Первое, что бросается в глаза при сравнении с первоисточником — диалоги. Они другие. Одно из главных достоинств романа Рэйда — помимо жутковатой атмосферы — это речь героев. Живая и динамичная. Их диалогам веришь, они действительно похожи на разговор двух людей в машине на заснеженной дороге; в них полно узнаваемых, бытовых деталей, которые Рэйд очень остроумно обыгрывает позже. Вспомнить хотя бы историю об инструкторе по вождению, о поцелуе и о конфетных фантиках.
Казалось бы, тут даже выдумывать ничего не надо — скопируй и вставь. В отличие от «Похитителя Орхидей», книги Сьюзан Орлеан, которую Кауфман мучительно пытался адаптировать в «Адаптации», текст Рэйда не то чтобы очень уж сопротивляется экранизации, даже наоборот — отличный материал для хоррора. И тем не менее Кауфман сознательно и как-то даже демонстративно игнорирует первоисточник. По мере просмотра иногда создается ощущение, что от Рэйда в фильме совсем ничего не осталось, кроме названия, мертвых барашков и шутки про «Брови Брежнева». Особенно жалко диалоги, потому что — и вот тут мы, кажется, подбираемся к одной из главных проблем — у Кауфмана герои не разговаривают, они обмениваются цитатами; и чтоб вы понимали масштаб трагедии: когда я говорю про цитаты, я имею в виду не пару отсылок, я имею в виду ситуацию, когда цитаты полностью вытесняют из фильма все живое. Они тут повсюду, причем по большей части это цитаты «для своих». В одной из сцен фильм превращается в мюзикл, герои, а точнее их аватары, начинают танцевать, и это танец из мюзикла «Оклахома!», но чтобы это понять, — а также, чтобы понять, почему именно «Оклахома!» — вам придется хорошенько погуглить.

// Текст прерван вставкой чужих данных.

Organism: Oryza brachyantha
Source: MapMan bin assignment (PLAZA 5.0)

Genes assigned to this bin (3):
- LOC102715573 (G-type lectin S-receptor-like serine/threonine-protein kinase At1g34300)
- OB04G34930
- OB06G21850

MapMan bin: Protein modification > phosphorylation > TKL protein kinase superfamily > receptor-like protein kinase (RLCK-Os)
Identifier: 18.4.1.45
Parent terms: is a Protein modification > phosphorylation > TKL protein kinase superfamily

В другой сцене герой Джесси Племонса упоминает книгу Дэвида Фостера Уоллеса «A Supposedly Fun Thing I’ll Never Do Again» и цитирует эссе «E unibus pluram» — текст, в котором ДФУ разносит постмодернистов, доказывая, что как культурное течение постмодернизм давно исчерпал себя, и все известные нам приемы этого течения — отказ от глубины и поисков смысла, рваный монтаж, ирония, пародии, отсылки и цитаты — все это уже давно не работает и выглядит архаично, а иногда и вовсе убого.
В «Думаю, как все закончить» есть своя драма, но скрыта она не в сюжете, и не во взаимоотношениях главных героев, а в том, что фильм, который начинается как нечто настоящее и самобытное, — опять же, Джесси Бакли великолепна, — ближе к финальным титрам распадается на серию отсылок и пародий уровня SNL, на горстку мета-подмигиваний «для своих» — последняя сцена и вовсе насмешка, которую поймут лишь те, кто прочел его роман — Кауфман издевается над наивным финалом «Игр разума», и это тоже весьма характерное решение — закончить фильм упражнением в остроумии над чьей-то сентиментальностью и над гримом.
Я начал текст с упоминания movie jail и предположения, будто любой режиссер мечтает из нее вырваться. Возможно, это не так. В том же эссе «E unibus pluram» Уоллес озвучивает мысль о том, что ирония — это «голос запертых в клетке людей, которые полюбили свое заточение». Возможно, именно это и произошло с Кауфманом. Ведь последние его фильмы — это гимны из камеры-одиночки, смысл которых понимает только сам заключенный.